Tout comme le reste de la Grande-Bretagne, les Écossais sont préoccupés par des problèmes quotidiens tels que l’état de l’économie, l’éducation et les soins de santé. C’est même vrai pour les électeurs du SNP, ce que révèle une enquête de Scottish Business News qui a montré que leurs principales priorités étaient la crise du coût de la vie (65%), les services de santé (58%) et l’économie (31%). Seuls 30 % d’entre eux ont choisi l’indépendance comme principale priorité. .

Yousaf s’est présenté comme le candidat de la continuité à l’élection à la direction, et la leçon à tirer de tout cela est que plus il néglige les questions de pain et de beurre pour se concentrer sur l’indépendance (comme Sturgeon a été accusé de le faire), moins il est susceptible de parvenir. L’étude électorale écossaise a montré que seulement 6 % des personnes interrogées pensaient que l’économie s’était améliorée par rapport à l’année précédente, contre 68 % qui pensaient qu’elle avait décliné. Les opinions sur l’état des services de santé et de l’éducation en Écosse étaient similaires.

Il convient de noter que la seule période prolongée où le soutien a dépassé l’opposition à l’indépendance a été au début de la pandémie.
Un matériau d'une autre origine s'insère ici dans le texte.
Gene lists read by software from the paper's tables and supplementary files (Rummagene). Names were converted to human gene symbols, whatever the organism studied; row order is not kept.

Genes (564): GPR155, GCLC, PTCRA, TGFBI, OMG, ZNF248, CMIP, QRICH2, GLIS2, SIT1, ERRFI1, PBXIP1, TAMALIN, PLA2G10, PLA2G4B, INTS3, CCDC9B, GRAMD4, TMEM161A, PCP2, GPR171, ZBED2, H3C4, ITGAX, CST7, PHACTR1, ABCC2, HPD, FGF17, NIBAN3, LDLRAP1, H2AC8, NCR2, H4C8, SLC25A37, ATP8B4, H3C10, TNFRSF18, SPIN2A, ZSCAN22, CLDN23, TMEM201, RAP1GAP2, IL16, ANXA1, C1QTNF6, TIGD5, RXRA, KREMEN2, FAHD2B, G0S2, ABCA2, RNF44, DBP, PRELID3A, KIT, H2AC13, PRKCB, TNFSF8, CA11, TIMP2, FBXO39, TIPE3, AKAP12, PLAUR, TPM2, IL17RC, PLD3, PDLIM2, SEL1L3, ICAM4, RRAS, AKR1C2, CYP1B1, YJEFN3, SDK2, TSHZ1, CHST15, PLSCR2, YPEL3, KYAT1, ZNF607, ITGAM, TTLL1, OGG1, IL1B, TSC22D3, F13A1, MFNG, FADS2, ABHD15, TMC8, SNURF, ZNF573, SPOCK2, H2AC15, PNPLA6, CTU1, CNR2, MTFMT, ATP6V1E2, ENO2, AMZ1, TM7SF2, CEACAM21, NFATC4, H2BC9, CCDC34, FKBP4, CHEK2, NRCAM, MAST3, FBXO15, NCAPG, DRC2, MTSS2, AMPD2, C2orf81, DUOX1, H1-6, FES, H2BC5, SMIM35, FGD1, LRP1, EEF1AKMT3, OSGEPL1, AJM1, SLA, SEMA4B, GLI1, CHCHD6, H4C16, TACC3, KBTBD6, PC, HSPH1, PDK3, SALL2, PRR29, ICAM2, ACSS2, BIK, RCBTB2, FADS1, HSPA6, TREML1, BFSP2, PLVAP, NDRG3, TNFRSF21, ENTPD1, CUX2, FAM43A, GNG7, AKAP3, ADARB1, TRPV1, RGS14, ACP5, BRD3OS, PDGFB, COL26A1, C2orf92, GZMH, SLC23A3, SLC25A23, HDAC5, RPP25L, NQO1, GPR35, GPR68, MRPS26, TAS2R4, VSIR, MS4A14, RNF125, EPB41L1, NID2, ADPRHL1, KRT5, CBX8, THBS1, PODXL2, DNAH6, ZSCAN18, IL27RA, CRTAM, PPP1R13L, LY86, AMT, LAT2, NIPSNAP1, FAM177B, LAMB2, CPLANE2, PRSS53, C1orf159, MYOM1, RELT, CD180, CCNF, PTPRCAP, KMT5C, CYP2U1, TBC1D10C, SLC20A1, CLIC3, FAM220A, FAM78A, DACH1, RASGRP2, C1orf74, LDLRAD2, SYNPO2, ZNF74, HSPB1, TMC6, LAT, IL21R, NPTX1, LIPG, SERPINF2, PLEKHA6, PLCXD2, OBSCN, TG, ZNF132, KAT2A, CYP19A1, MYCBPAP, SPINT1, DPPA3, MNS1, NPFFR1, ZNF221, CFAP44, CALHM2, TTYH2, CFAP251, CPEB1, CP, MAMDC4, EEPD1, ZNF284, SLC27A5, EPHA2, FCHO1, SLC37A2, MYH7B, PRKCZ, C5, GAMT, SH3RF3, MS4A1, ABCC5, LYG1, SMAD9, FBXW10, ANKRD55, C12orf75, IGIP, TMOD2, CYP1A1, ZFP30, CAMKK1, PCED1A, EFCAB13, HYAL3, LIME1, CDH23, RAB20, TRIM16, NNAT, SHF, CDC42EP4, TMEM8B, GPC2, COL7A1, FBXW10B, VCAN, PROX2, TPCN1, NCMAP, MS4A6A, TBC1D5, RCC1, DNM1, UBASH3A, KLHL24, IL40, TNNI2, ANKRD24, PRRG2, TNNI1, NLRC3, SPATC1, P4HA2, SPON2, EPHX1, PNKD, PTPN22, LRRC24, SNCG, SYTL1, GPR174, TJP3, C19orf38, DSP, ARRB1, BRI3BP, LAIR1, CXCR3, LRRC45, RAB7B, GSDMB, ZMYND10, PLD4, H2BC15, SULT1A3, URAD, TXLNB, ZNF652, XYLT2, ANO8, PDLIM7, ASB2, ZNF862, TMPRSS3, CFAP70, DTX1, ACSF2, CDCA3, APLP1, H2AC6, MYO1F, BNIPL, HES6, HSF4, DISP1, SLC25A34, BLK, LAMB3, POLR1G, ABHD8, EGR2, TMEM80, PLCB4, CEP295NL, INSM1, H3C12, NTHL1, SLC13A4, PEX6, LIN7B, LAIR2, PLOD1, TMEM42, HSPG2, ZKSCAN3, NUP210, RIDA, SNAI3, ABCA7, PIK3IP1, MROH6, WDR54, DHRS4L2, GIPR, JAZF1, SLC2A5, TMT1A, GNA11, CREB3L1, TRAF3IP3, CKLF-CMTM1, ITGA10, CLU, BOLA1, ABHD11, CCDC121, NT5DC3, HADH, DSCAML1, ANKDD1B, ZC3H12B, C12orf57, SIGLEC10, ITGB2, EIF2AK4, SOWAHD, GSTM3, LMNTD2, ZNF485, KCNIP2, F2R, ZNF630, RGS18, FZD2, H2AC7, SCN3B, HMOX1, TBC1D2, DPYD, GPAM, CD3E, DISP2, SLC3A1, PLCXD1, IRF2BP2, RNF223, TMEM176B, CABLES1, STX1B, SORL1, SPNS3, ALDOC, KCTD12, GPR18, AKR7A2, GSTM2, ICA1, LY9, ZDHHC11, AVIL, TSPAN4, FPGT, YPEL4, ADCK5, SYCP3, STARD5, NUDT16, MEF2B, IMPA2, CD300A, SLC6A12, MKI67, TMEM132D, H4C12, TMEM107, ZNF793, DFFB, BAIAP2, PPM1L, CKLF, C10orf105, DERL3, PCYOX1, XYLT1, ADA2, HSPA4L, S100PBP, KBTBD7, MIB2, TTC3, FOXD4L1, POU2F2, TMEM81, ZMYM1, ACSS1, NOTCH4, RHOV, RAD52, SLC26A11, TMEM156, THRA, TP53I13, CERK, P2RY14, THAP8, TMEFF1, PALD1, KIAA1671, TBXAS1, BTLA, DNMT3L, MIMS2, MMP7, PLXNA4, SMOC1, SUFU, FAM234B, VASH1, TTC24, TNFRSF13B, PITPNC1, SNRPN, PPP1R3B, ATP8B3, CYP2S1, MYBPH, POMK, TGM5, SYNJ2, CUBN, BMP10, CXCR6, CCR2, GEM, CD300LB, H2AC17, H2AC25, GAS7, PPP2R5B, ABLIM1, CFAP53, ARMH1, MYBL1, HIP1, SCARA5, AHNAK2, GCHFR, LYL1, H4C5, GNB1L, FBF1, FCRL5, MST1, AOC1, CAMK1, AHRR, CLEC18B, CCL17, BRICD5, ZC4H2, SLC12A8, GUCY2D, DDIT4, PSTPIP2, B4GAT1, RSPH1, TLR6, NIPAL1, SLC9A3, PAIP2B, NUAK2, AFMID, CBLB, CNPY3, JAML, ITGB7, YPEL2, MBOAT7, JMJD7-PLA2G4B, SLC4A3, FBXL20, ALPK2, CCDC144A, ZMIZ1, TSKS, RASAL1, CELSR1, RUNX1, C16orf86, SLC26A1, FRS3, GAL3ST4, TFAP4, LPCAT4, COL1A1, SIPA1L3, DHRS13, GPR146, H2AC11
Column: mmc2.xlsx-39_5_CpG-A_VS_37_CpG-A_Up-Table_S1_Comparison_of_pDCs_under_febrile_39_5_C_and_normothermic_37_C_conditions_related_to_Figure_2

Genes (432): IL1RN, B3GNT7, UAP1, NMB, SLC41A1, CADM1, CD2, DNAH12, CD69, FHL3, TAFA2, GBP5, NR5A2, NEXN, DRAM1, B3GNT2, ZNF804A, GK, APOL6, IFNE, PLEKHG6, CXorf65, IL18RAP, ZNF219, PNOC, SYCP2L, NID1, LRRC3, DESI1, OTUD7A, CFAP45, INTS12, TNFSF4, PDE4B, C4B, BAG1, ADAMTSL4, ARHGEF35, HMSD, CAVIN2, CSRP2, RGS13, IFNA16, LAX1, CISH, SH2D4A, LAMA3, MYO10, SCPEP1, FKBP1B, OASL, SERPINB1, ZNF618, RIGI, KLHDC7B, ADPRM, IFNA1, PRRX1, KHK, KIAA0040, GJD3, ZNF365, IFNA13, CCR4, ACTN1, ALDH1L2, CLECL1, APOL3, CXCL11, CRB2, CHAF1B, MTHFD1L, PIM2, MYC, GPR34, DDR2, MACROD2, ICA1L, AIM2, ELOVL2, DHRS3, TENM2, RNF144A, CACNA1A, SLC1A3, CSGALNACT1, FNBP1L, ANK3, GBP4, APOBEC3B, HERC6, SIPA1L2, BET1, TRIM36, FAM171B, NEDD9, CCDC149, FSTL1, ASAH2, NSUN7, RAB15, IFNA10, EFNB2, ZBTB32, DLGAP3, TNFSF15, PEX3, RUSC1, TMEM237, MFSD2B, SLC43A3, TJP2, CCL4, SCYL2, NUDT14, KAZN, XBP1, GIMAP6, PRG2, HIF1A, NCEH1, GOLGA6L4, GJA4, LCLAT1, IFITM1, S100A16, GBP1, IL12A, DKK1, TMEM106A, SERPINB8, FAM13A, NCF2, BRIP1, CGN, TTC38, TNF, OPTN, CCL3L3, IFNA8, TNFSF10, DRC12, RUMY2, FAM47E-STBD1, CDK14, NEU4, CLIC5, FUOM, IL36G, IFNA7, VASH2, XIRP1, CCND2, PARPBP, IFNA5, SECTM1, TNFAIP6, ZBTB42, GINS4, KDM4D, ULBP1, GNG11, MAP7, LRCOL1, AFAP1, SLFN12L, CCDC80, HGF, RNF144B, TAL1, TCF7L2, EXT1, USP18, SPRY1, RSAD2, PTGER3, NACAD, PLSCR1, C8orf48, C4BPB, GMPR, SHFL, HOMER1, GCH1, MYO1B, TASL, P2RX2, C1orf21, PMCH, HERC5, EPHA4, IGFBP4, GPHN, RTCB, LILRB5, PAQR8, SPAG6, IFNA17, STX11, KIF14, CDC42BPA, ARHGAP11B, KLF9, PFKP, SPRY3, GET4, CDC42EP3, C1orf198, STBD1, PI4K2B, TSPAN13, CKB, CXCL10, MNDA, DPH6, PHKA1, PCTP, PPP2R3A, ARHGEF5, NTN1, IFNA21, F2RL3, TRANK1, PDCD1, DENND2C, ERMN, KYAT3, ENDOD1, GBP2, DEPDC4, EPB41L5, TBX21, DHRS12, ENC1, MMP13, WARS1, MGAM2, L2HGDH, CDK5R1, SLC9C2, CXCL13, TUBA4A, MTMR11, ANO5, INPP4B, SERPINB9, RASGEF1B, CKAP4, PCDH9, ENPP2, RBM3, SLC2A13, UBD, FSD1L, AQP9, HYDIN, GCNT2, KIF5C, CSF3R, KCTD14, ANKRD1, ISCA1, CCT6B, EAF2, NSMF, BCL2L14, PLEKHG4B, SH3RF1, IFNA14, PIGL, TM6SF1, CEP15, IGF2BP3, TECPR2, ANKRD9, SLC9B2, EPHA7, SOX5, NRP1, ANGPTL6, UNC13B, SLC16A9, OCLN, CLIC1, RANBP3L, SERPINB10, EPB41L3, RBM43, CFB, RUMY1, VRK1, CDR2, SLC38A5, ARID5B, PLTP, FZD6, TMEM267, CDT1, RDH12, BANK1, FRMD3, ANXA3, DDX43, THBD, SERPING1, TTYH1, ACOT1, ENTHD1, CMPK2, PCDH17, IFNA6, C21orf91, CEP55, CGNL1, CD38, EXOSC9, ANKRD22, KLF4, S100A6, TEX14, RIN2, PLEKHA4, IFIT3, HAPLN3, PDGFRL, MYOF, DUSP16, FAM186B, RPL22L1, KCNMB1, HMGB3, XRN1, MS4A4A, LILRB2, ADGRE1, GFI1, UNC5C, SMARCA1, CEP170B, ARHGEF10, GYPC, ELL2, BTG3, DTX4, FOSL1, RRAS2, EDARADD, CD226, CORO2B, KLRF2, OR52N4, RFC3, SHANK1, CCNA2, PAQR6, CRMP1, ITGB5, ARHGAP23, CXCL9, SLC29A1, IFIT2, NOSTRIN, EHD4, CRIP2, CLEC2B, CAB39L, HECW2, APOBEC3A, TUBB2A, RBMS2, SYNE2, IFI44, CD109, IFNB1, IFIT1, SMAD1, ZBTB43, PRDM1, TIPIN, CCSER2, IFNA2, PTGS2, MAP2K6, ARHGEF38, CHI3L1, ERICH3, CCL3, PGAP1, GDAP1, TCF7, STARD8, HESX1, HYCC1, CALHM6, PSAT1, MYO1D, NFE2L3, MELK, DNAJC6, PPP1R1C, H1-0, BLZF1, CD33, NT5C3A, NEGR1, FXYD6, IFNW1, GTF2IRD1, IFNA4, ODF2L, MUC1, GNRH1, CTTN, TMEM51, TNFSF18, FRMPD2, FEZ1, CCL5, GRAPL, GPRASP3, USP27X, MASTL, IFNL1, MX1, CGREF1, DENND1B, ASAH2B, HK2, PTGER2, HES4, IL1RAP, STOML1
Column: mmc2.xlsx-39_5_CpG-A_VS_37_CpG-A_Down-Table_S1_Comparison_of_pDCs_under_febrile_39_5_C_and_normothermic_37_C_conditions_related_to_Figure_2

Paper: PMC13445209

C’était à l’époque où le gouvernement de Boris Johnson hésitait à essayer de faire face à la crise. À l’époque, Sturgeon a été félicitée pour sa gestion du problème.

Cependant, comme l’ a souligné Sir John Curtice , cela ne lui a pas suffi pour obtenir un soutien constant en faveur de l’indépendance. Alors que les vaccins COVID sont entrés en service et que le gouvernement de Westminster s’est ressaisi, l’Écosse est revenue aux électeurs du «non» plus nombreux que les électeurs du «oui».

Si Yousaf s’avère être un autre politicien polarisant et ne livre pas sur les principales questions importantes pour les Écossais, il ne pourra pas tenir sa promesse d’obtenir l’indépendance de sa génération. En fait, étant donné que certaines personnes pensent qu’il n’est pas à la hauteur de Sturgeon en tant que communicateur politique, il est susceptible de faire bouger le cadran sur la question de l’indépendance, mais dans la direction opposée.